«Уральские сказы» или «старинные устные предания уральских горнорабочих» едва ли нуждаются в рекомендациях. Читатель наверняка знаком с ними с детства. Это красивые, романтичные сказки. В которых, однако, чувствуется нечто странное.
Я, например, почувствовал. Среди обычного в дошкольные и школьные годы чтения – «Буратино», «Чипполино», русские народные сказки, – по форме содержание «Малахитовой шкатулки» тяготело к последним. Но, вместе с тем, и очень сильно от них отличалось. В сказках действие развивалось в условном средневековье, в сказах же – в условном «до революции». Соответственно, место крестьян и витязей занимали горные рабочие. Элементы реализма и даже социальной повестки, для сказок не характерные, соседствовали со столь же нестандартным, не встречающемся нигде больше, набором волшебных существ.
Не буду говорить, что в шесть лет я сделал какие-то выводы. Конечно, нет. Выводы ещё в начале 30-х сделали специально обученные сбору и анализу старинных преданий люди. Экспедиции на Урал никаких признаков существования «пролетарского фольклора» не выявили. Затем, и сам Павел Петрович Бажов признался, что сказки – его оригинальное творчество. Собственно, с тех пор «сказ» и определяется, как «подражание стилистике фольклорных произведений».
Несколько позже, для описания жанровой принадлежности «Уральских сказов» стал употребляться термин «фейклор».

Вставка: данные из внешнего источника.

Source: Rummagene, which extracts columns of genes from supplementary tables. Genes are given as human symbols even where the study used another organism, and not in the table's order.

Genes (13): CD86, CD28, CD274, TNFRSF18, CD27, ICOS, TNFSF18, CD40, CD80, TNFRSF14, CTLA4, PDCD1LG2, BTLA
Column: main.nxml--Unnamed_0
Caption: although CD40, LAG-3, and PD-L1 approached significance with higher levels in the DoxR cells (**Table 1**)  Summary of immune checkpoint proteins present in wild-type versus doxorubicin-resistant (DoxR) osteosarcoma cell lysates (cellular) and media (soluble)TargetBTLACD27CD28TIM-3HVEMCD40GITRLAG-3TLR-2GITRLPD-1CTLA-4CD80CD86PD-L1PD-L2ICOS

Paper: PMC8346678
Paper: PMC13503469
Gene lists read by software from the paper's tables and supplementary files (Rummagene). Names were converted to human gene symbols, whatever the organism studied; row order is not kept.

Column: v1.xml-Table_1-Germline_variant
Genes (11): FH, MAX, NF1, RET, SDHA, SDHAF2, SDHB, SDHC, SDHD, TMEM127, VHL
Gene lists read by software from the paper's tables and supplementary files (Rummagene). Names were converted to human gene symbols, whatever the organism studied; row order is not kept.

Genes (16): PROX1 CAPN10 MACF1 ADCY5 GRB14 THADA COBLL1 RND3 NOTCH2 BCL11A TMEM163 GCKR FAF1 C2CD4B IGF2BP2 IRS1
Column: genes-06-00087.pdf-0-Gene_Nearest_Gene

Genes (15): ANKRD55 ARL15 ST6GAL1 PPARG ZBED3 PSMD6 TRA2B SDHAF4 TMEM154 UBE2E2 CDKAL1 WFS1 IGF2BP2 MAEA LPP
Column: genes-06-00087.pdf-1-GENE_Nearest_Gene

Genes (12): ANK1 JAZF1 ZFAND3 KLF14 HLA-B KCNK16 GLIS3 TP53INP1 DGKB SLC30A8 CDKN2B GCK
Column: genes-06-00087.pdf-2-GENE_Nearest_Gene

Genes (14): ARAP1 GLIS3 ADRA2A TLE1 HHEX GRK5 KCNJ11 PTPRD ZMIZ1 TCF7L2 CRY2 VPS26A INS-IGF2 FADS1
Column: genes-06-00087.pdf-3-GENE_Nearest_Gene

Genes (17): CCND2 KLHL42 SPRY2 HMGA2 RASGRP1 KCNQ1 DCD SGCG HNF1A MPHOSPH9 HMG20A AP3S2 IGF1 PRC1 ZFAND6 MADD MTNR1B
Column: genes-06-00087.pdf-4-GENE_Nearest_Gene

Genes (11): LAMA1 DUSP9 HNF4A PEPD CCNQ BCAR1 HNF1B MC4R GIPR FTO SRR
Column: genes-06-00087.pdf-5-GENE_Nearest_Gene

Genes (18): LYPLAL1 GRB10 TCERG1L SLC2A2 PDGFC GIPR MADD PPP1R3B IRS1 TAF11 PCSK1 OR4S1 LARP6 SNX7 MSMO1 SGSM2 DPYSL5 VPS13C
Column: genes-06-00087.pdf-6-Unnamed_2

Genes (12): TBC1D30 CCND2 ABO KANK1 GPSM1 PDX1 SLC30A8 MADD PAM HNF1A PPIP5K2 ATG13
Column: genes-06-00087.pdf-7-GENE_Nearest_Gene

Paper: PMC4377835
Column: mmc4.xlsx-Table_3_1_DEG_COVID_vs_Healthy-CD14_cells_Differentially_expressed_genes_between_healthy_and_COVID-19_patients
Genes (1242): ALYREF, ELOC, RBM39, SIRAL2, CAST, NUFIP2, UQCRFS1, BCAP31, PTP4A2, NDUFB2, LIPA, LAMTOR5, SEC22B, TUBA1B, EIF1, HNRNPA1L2, RIN2, EIF3K, ILF3, UBALD2, NAPRT, APOBEC3G, UQCRC2, CEBPD, TPM4, TBC1D22A, NSD3, SETD3, FPR1, LPGAT1, ABTB1, FBXW7, TMED4, MAP2K2, TRAPPC10, CNOT9, ATP13A3, CCNDBP1, SLC8A1, VPS13C, ROGDI, TMEM258, EIF4A1, FUOM, HP1BP3, RPLP1, GADD45GIP1, SYTL1, ZNHIT1, JMJD1C, MRPL51, TMEM176B, NFKBIZ, PPFIA1, STK17B, GOLIM4, MTSS1, PSMD13, OXA1L, SHOC2, NDUFA13, SYAP1, ARGLU1, PPP1R14B, PTTG1IP, EIF4G3, PLEC, ZFPM1, COQ7, NBEAL1, EML4, PCBP1, IFITM3, DYSF, CTSS, C16orf54, CTSL, PIM3, CHMP4B, SCO2, STAT1, PFDN5, CUTA, NBDY, RPLP0, ZNF326, PLPBP, ATAD2B, CD82, UIMC1, BUD31, LITAF, FCGR2A, RNMT, ITGA4, PADI4, RTRAF, RACK1, NACA2, HSPE1, CTSD, FAM89B, LTB, NPC2, IFI30, NACA, ERC1, PSENEN, GDI2, TUBB, MARK3, PPBP, ZCCHC2, F13A1, OTULINL, EEF1B2, ABHD5, TAF10, PHACTR2, SORL1, UBE2D1, HSPA1A, MX2, RAMAC, NAXE, DYNLL1, MICU1, PSMB1, H1-10, NOP53, EGLN2, DDX18, CCL3, ZNF480, YBX1, ALDOA, SH3BGRL3, CLEC2B, EPSTI1, IMP3, ACSL1, LST1, SAT1, TGFBI, THAP12, MTPN, GET3, EIF1AY, LDLR, OXLD1, NUCLEOLIN, HHEX, HIKESHI, FOSB, CD55, FAM162A, CD4, ATP5MGL, ATXN2L, RASSF5, IFIT3, CLEC4E, CHD2, HLA-DRB5, C12orf57, TLK2, RNF181, WDR83OS, NAIP, TIPARP, PLEK, ADGRE5, DYRK1A, RTN3, NSF, LFNG, ATP5PD, MIA2, TULP4, EIF2AK2, MED13L, SRRM1, ANXA2, RBMX, TTC7A, TMX4, KIF22, ERBIN, GYPC, MACF1, SMG1, TPRKB, SRGN, S100A6, FYB1, SOD1, EIF4A2, SRSF10, PSMD1, FOXP1, CYTH1, MRPL54, NBPF19, HDAC9, CIRBP, RAB20, PARP14, S100A9, IFI6, VMP1, USF2, CD81, TMEM59, UPF2, BCL10, STAT2, GLIPR2, ATP5IF1, FKBP5, TM9SF3, FGL2, EGR1, RETREG2, SNRPN, ISG20, LAMTOR2, UQCR10, CAP1, VPS4A, ARMH1, SMIM29, MRPL47, SNRPC, BTF3, IDH3B, USP34, FBXO9, CAPNS1, NDUFB6, MAML2, MAFG, RB1, DNAJC3, C1orf56, ATXN1, AP2M1, HMGN2, OAZ1, CALM2, HERC5, PSMD12, S1PR4, CD37, TUBA4A, GIMAP2, FGD2, NDUFS4, LRMDA, MIER1, PF4, ZC3H11A, SDHB, RBBP6, TUT7, CNOT4, JPT1, SOD2, CCDC88A, POLR1D, SLC38A2, IFNGR2, RBM47, IL16, ABCF1, ALDH1A1, PPP1R15B, SIPA1L1, CACNA2D3, SNRPD2, HTT, KMT2E, KLF4, MCUB, RPLP2, MXD4, PAK2, COX14, FERMT3, CCNI, KRT10, TLN1, CUX1, POLR2J3, CCT3, AAK1, S100A8, SELENOW, LGALS3, NDUFB11, SUPT6H, C1orf162, CFP, IL10RA, HRH2, MED4, DOCK8, MSRB1, MS4A6A, CD300LF, COX6B1, SLC25A36, CHMP4A, SLC25A6, ERP29, PET100, MEF2A, ATP5MC3, IFI44, UBE2S, COPS9, SUPT4H1, GMFG, LRRFIP1, COX4I1, MVP, AP1G1, SMIM30, CORO1A, FRYL, APEX1, EVI2A, ASAH1, IMPA2, GPSM3, ANAPC11, FNDC3B, ATP5PF, CDC42SE1, SRRM2, ZNF787, STK38, BUB3, OSBPL11, SPTLC1, SMIM7, CYBA, NDUFA2, LEPROTL1, LGALS1, TRA2B, RAB14, LAP3, SPAG7, ANKLE2, EEF1D, SIVA1, ZC3HAV1, NSUN6, TCF25, PPP1R7, MSN, PSEN1, PSMA1, CRTAP, NCOA7, ACTB, CALHM6, GIGYF1, RASSF3, RTL8C, METTL26, RSRP1, XRCC6, YTHDC1, NDUFS3, CAPZA1, BCL6, MYCBP2, LRRFIP2, PKN2, SERPINB1, TSC22D4, KLF6, CHCHD2, GABARAP, COMMD6, MAFB, AKR1B1, MANF, TMED9, INSR, HNRNPU, KIN, TLE3, MIF, SLC66A2, PCBP2, MYO9B, SELENOH, GLTP, DIAPH2, RNF19A, PARP9, GSR, LGALS9, GRB2, HSP90AA1, EP300, NAP1L1, MKKS, TRIR, TRAPPC6A, FMC1, PPP4R2, PAXBP1, BRI3, LSM3, CYP27A1, TMED5, ACTN4, ZBTB7A, DAD1, TMPO, SMCO4, TACC3, RAB5IF, TMSB4X, FOXN3, HINT1, TCF7L2, SELENOS, EIF3L, S100A10, CD44, PRRC2C, MICOS13, RNASEH2C, SRSF9, CLK1, HLA-DQB1, CAMK1, GBP1, AKAP13, NOSIP, RUNX1, ACBD3, TSPAN32, RELT, PMPCB, EIF3E, JAK2, BRK1, PMF1, IRF7, STARD7, GPX1, ARHGAP15, TXNIP, DDX21, EAF1, CSTA, ATF3, TSPAN3, RGS2, AUP1, RC3H1, RRBP1, UQCRH, RRAS, CALM1, BACH1, MYADM, NHP2, ATXN7L3B, CD99, RNF167, TBCC, AIF1, BTG2, KMT2C, AHR, STAT3, FBL, RAP1GAP2, CHURC1, PHF11, NRDC, SRGAP2, CSGALNACT2, TLK1, TIMP2, NECAP2, TOB1, THEMIS2, ATP5F1E, NUDT22, BAG4, YME1L1, MMP24OS, SNW1, STX8, MAP4, COX5B, TOR1AIP2, OSM, COX6A1, SELENOK, CLINT1, SRSF2, UVRAG, SKIC8, NDUFV1, RIT1, NAAA, SLIRP, UQCR11, STMP1, ZFHX3, DHX29, TMEM176A, HNRNPD, B2M, SET, SUB1, NAGA, CLEC4A, AP1S2, ATP5PO, WASF2, ARID2, EHBP1L1, AMD1, KLF2, KIF5B, MYL12A, USP25, BLVRA, DMAC1, DHPS, CARHSP1, SRSF5, RNASE1, SNRPE, MBP, PSMB3, CHD8, CCNL1, SLC25A24, HSPA5, LDHB, CHCHD10, GSDMD, CRCP, HP, MT1X, SLCO3A1, DPYD, COX7C, C19orf53, BOD1L1, POLR2G, ID1, CLIP1, CD3D, KARS1, ANKRD11, CARD16, TRMT112, HNRNPH2, NHERF1, IMPDH2, TUT4, COX7A2L, GZMA, DCP2, PSMB8, FCGRT, PIP4P1, NSD1, IFI44L, SCNM1, UBA52, NRGN, CENPX, ZYX, NDUFS6, COX7A2, LSM6, NCOA1, EVI2B, VCAN, PSMD4, NFKBIA, BCKDK, COPE, CLU, TBC1D10C, ARL6IP4, USP3, SSBP1, PPIA, FBXW11, CNOT2, SNRPB, ZNF90, GNG5, CASP1, TOP1, REX1BD, ETV6, SLTM, EVL, MAT2B, ZNF106, BABAM2, MIDN, COXFA4, MCL1, UQCRHL, CXCR4, ANKRD13D, LILRB1, POU2F2, PGP, PMVK, NADK, SLC25A13, CXCL8, CORO1B, SEC14L1, FCHSD2, JUN, HDHD5, PPP1R15A, ADAM9, SEM1, RTF2, UBXN2A, ZFP36L1, UBB, SF1, HIPK1, DDX3X, FOS, RAB3GAP1, CD74, WASHC1, HLA-DRB1, ATP5MK, PSME1, UXT, DOCK5, USP15, CPVL, RAB4B, TSTD1, CGGBP1, RNASET2, RPSA, COX19, H1-0, GRK3, CCNK, SUMO3, CD93, ARL4A, APRT, TRA2A, HNRNPF, YPEL2, ARID1B, ANPEP, LGALS2, TIMM13, ST8SIA4, DEK, NCOR2, NPM1, MKRN1, ATP5F1B, SPCS3, TUBA1C, CIB1, TGFB1, FCGR1A, MCRIP1, JAML, ZRANB2, SMCHD1, FCGR3A, PSMA4, VSIR, SDHAF1, RAB21, SAP25, AP3B1, FNBP4, PHB1, SPG21, IGFBP7, UFD1, LRRC75A, YBX3, UBR2, GAPDH, FTL, RETN, UBN1, HLA-C, ABI3, YWHAZ, MS4A4A, SP110, EVA1B, HEBP2, ALDH2, HCST, ATP10D, RNASEK, SNX6, NSMCE1, STAB1, FAM107B, NDUFS7, SLC7A7, MDM2, IDH3G, SMIM26, LTBR, TMOD3, IFNGR1, ATP6V0A1, AFF4, MNDA, MT2A, TMEM167A, PJA2, TUBGCP2, UBXN1, FAAP20, PDLIM2, DNM1L, MBD2, IGBP1, GIMAP4, CDK5RAP3, PSMB9, ARL8A, PPT1, GLS, ARHGAP26, TENT5A, SPATS2L, SOS2, COP1, AAMP, DDX39B, DDX60L, DBNL, MCTP1, IFRD1, DRC8, EMILIN2, PIGS, GSK3B, MRPL55, IER2, ADISSP, UBE2V1, UBL5, QKI, RIOK3, GPR183, BRD9, KRAS, MED29, TNRC6B, AGFG1, YWHAE, SQOR, CTDNEP1, GABARAPL1, GSN, MAP1LC3B, JUNB, GABPB1, COMMD3, PARK7, NFKB1, CEMIP2, SELENOF, NUP214, RSL24D1, SPAG9, PSAP, TAOK3, AIMP1, TPM3, ZMYM4, PRP4K, PAFAH1B1, ARL6IP1, PIP4P2, MX1, CYBC1, OTULIN, TMEM147, HIF1A, CDC42EP3, ITGAX, NPTN, ETS2, ATP5PB, JOSD1, ZC3H15, PFDN4, APOBEC3C, SF3B6, CKLF, INTS11, TMEM11, MYL12B, RAN, TZMP1, SARAF, CD9, STRN3, POLR2I, HLA-DPB1, ATP5F1A, TNFAIP3, TRIM22, RBM3, QPCT, MARCKS, PFN1, IQGAP1, PRMT1, JARID2, HOMER3, LIMS1, TYMP, ABT1, R3HDM2, CDC42, LMO2, NDUFB4, MRPL20, ELOB, ARLN, SYF2, RNASE6, IRF9, DUSP23, ZNHIT3, IGSF6, YPEL3, BSG, UBXN4, MYDGF, RFLNB, ETF1, HNRNPL, PHPT1, NCOA4, METRNL, HNRNPH1, APH1A, HDIP1, IAH1, OST4, NDE1, LSP1, RAB8B, VTI1A, ANAPC16, HLA-DQA2, SENP5, VPS4B, EEF2, ADAM17, SAR1B, OGA, SLC25A37, BBLN, TMED2, SCPEP1, H2AJ, CD86, ATP5MG, PPHLN1, DNAJA1, EIF3F, LYST, NDUFA9, LSM12, ANKRD28, SDCBP, ATP5MC2, XAF1, HNMT, AGTPBP1, BTG1, TCHP, GTF2H5, EHMT1, PSMB7, FRY, ATP5MF, KANSL1, C1QBP, SNRPG, MTLN, LY6E, TOMM7, NDUFB9, NKG7, HNRNPC, KMT5A, CD46, MGST3, SP100, HSD17B11, OAZ2, CDV3, GPCPD1, DDX6, TMEM160, TYROBP, ATP5F1D, SF3B5, VNN2, YWHAB, RIPOR2, ATP5F1C, BCL11A, PTPN12, SFPQ, RBX1, ATP5ME, BUD23, SECTM1, APBB1IP, CSNK1A1, DPEP2, UBAP1, PPP2R2D, TIMM8B, RASGEF1B, CMTM3, EIF3I, NDUFB7, HPF1, CLPTM1L, GPBAR1, HLA-A, MDM4, KCTD12, LTA4H, HLA-F, MIDEAS, LRP1, VIM, TOX4, HLA-B, NFIL3, TRPS1, HNRNPA0, GRK2, IST1, TLE4, KDM6B, SMAP2, VPS51, RAB11FIP1, MXD1, KTN1, C14orf119, ATP5MJ, BZW1, YPEL5, ETNK1, MED28, MTDH, PLEKHO1, FAU, NDUFS8, UBAC1, PITPNA, HLA-DMA, MECP2, MGAT1, DNAJC21, HLA-DQA1, ITGB1, UBE2R2, ROCK1, SUZ12, DDX5, IFITM2, ERP44, PPP1R10, HAPSTR1, P2RX4, ANXA6, N4BP2L2, CTBP1, CCL5, UQCRB, IL10RB, WASHC3, ARHGDIB, BRD4, PAN3, ASAP1, NIPSNAP2, U2SURP, EEF1A1, PER1, HERC2, IL32, CYP1B1, FAM76B, VASP, GNAI2, ZFC3H1, MAP3K8, CTDSP1, EIF3D, PPP1CB, TUBB4B, FNTA, PRKAG2, BLTP1, BRD1, BRD7, SERTAD1, TRAF3IP3, EDF1, RAB31, RNF213, MCEMP1, CBL, ZMAT2, HNRNPA1, CTSZ, BID, LAMTOR4, DUSP1, DNAJC15, FNIP1, FGR, RNASE2, TET2, OASL, ICAM2, SS18L2, TRADD, PNPLA8, SPECC1, WTAP, CTNNB1, EZH1, SPTSSA, RAB1B, KLF9, ATRAID, DHX8, NDUFB1, PTPRE, SSR2, ZFX, DPM1, MPEG1, NLRP3, TIPE2, EFHD2, TENT2, JTB, CLN3, HNRNPAB, FCN1, CSNK1G2, PPP1CA, MAPKAPK3, CHD1, LEPROT, WASHC4, SAP30, EIF3G, PLAAT4, RANBP1, PLSCR1, EIF3M, B4GALT1, HLA-DPA1, HLA-DRA, ADA2, LPAR6, CCT8, KLRB1, S100A4, G0S2, EIF4B, SLC6A6, SNX2, OTUD1, TCEA1, DDX24, PIK3R1, TIMP1, SERPINA1, IRF8, NRIP1, PTCH2, GADD45B, CNBP, IRF1, NUDT16, LAPTM5, LSM8, MRPL24, CST3, NDUFS5, POLR2J, ESD, LCOR, ARL5A, RFX2, CEBPB, USP12, TRIP12, EIF3H, TMEM107, SAMHD1, HDGF, REL, EIF3J, PTPN1, KDM2A, PPP3CA, BAZ2B, TPT1, CFLAR, ACIN1, CRYBG1, NSA2, ERICH1, UTP11, PRDM2, SUGP2, TMEM144, SLC31A2, EZR, APOBEC3A, SSR4, ATP5MC1, GNAS, MBNL1, COX6C, TMEM256, CD48, ARHGAP45, ZEB2, RBP7, PSMA7, CD14, GNLY, TAF15, APPL1, ZC3H7A, POLR2L, RBM33, MESD, SIGLEC1, IFI27, MCRIP2, ICAM3, PHF21A, CTSC, UBE2M, NAMPT, ZDHHC20, SHTN1, SNU13, ERGIC3, HCK, TPP1, ZBTB43, CDK13, RBM23, EIF5A, FTH1, AP5B1, EIF2AK4, JUND, ANXA1, MEGF9, KLF13, BLTP2, JDP2, PLBD1, TRIM8, SH3GLB1, SRSF7, ARHGAP9, NECAP1, HSD17B10, CD52, FOLR3, CITED2, TRMT6, CTSB, ELK3, COX7B, CLEC7A, N4BP1, LAT2, KIF13A, NHSL2, LSM4, PTPRA, FBXO34, RAB11A, MRPS21, CDKN2D, PAXX, PSMA2, SLC25A3, CSF3R, RPA3, MS4A7, NDUFAF8, SDHC, HLA-DMB, RNF144B, SELENOT, SH3KBP1, HSPA8, VAV3, MT1F, KIF13B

...И вопрос, таким образом, лишь в том, оправдан ли несущий явные негативные коннотации вердикт в данном случае. Сказки-то – красивые, во-первых. Во-вторых, Бажов, скорее всего, дурного ввиду не имел… Хотя, да. Социальный запрос на новые, идеологически выдержанные сказки без всяких-там «королевичей», наличествовал. В-третьих, сам Бажов вышел, – в семинаристы, в учителя, а затем в революционеры, – из среды уральских рабочих. Если бы это произошло несколькими поколениями раньше, если бы его сказы пошли не в печать, а в народ… Может быть, сказы и стали бы… «быличками».
То есть, не сказками в любом случае. Ведь если бы действительно горнорабочие рассказывали друг другу что-то такое в конце XIX века, речь бы шла о событиях с их точки зрения недавних, – известных со слов живых ещё очевидцев. В такое… люди всегда верили куда менее охотно, чем в предания глубокой старины. Соответственно, «быличка» становится убедительной для слушателя, если повествование упоминает реальные детали и «многочисленных свидетелей» (одним из которых, или его знакомым, обычно, является рассказчик). Романтические же элементы, вызывающие ассоциации со сказкой, в быличке должны быть сведены к минимуму.
Проще говоря, если бы легенда о «серебряном копытце» на Урале существовала, девять десятых сказа занимали бы доказательства того, что очевидец был именно в тот день как стекло, – Пахомыч не даст соврать.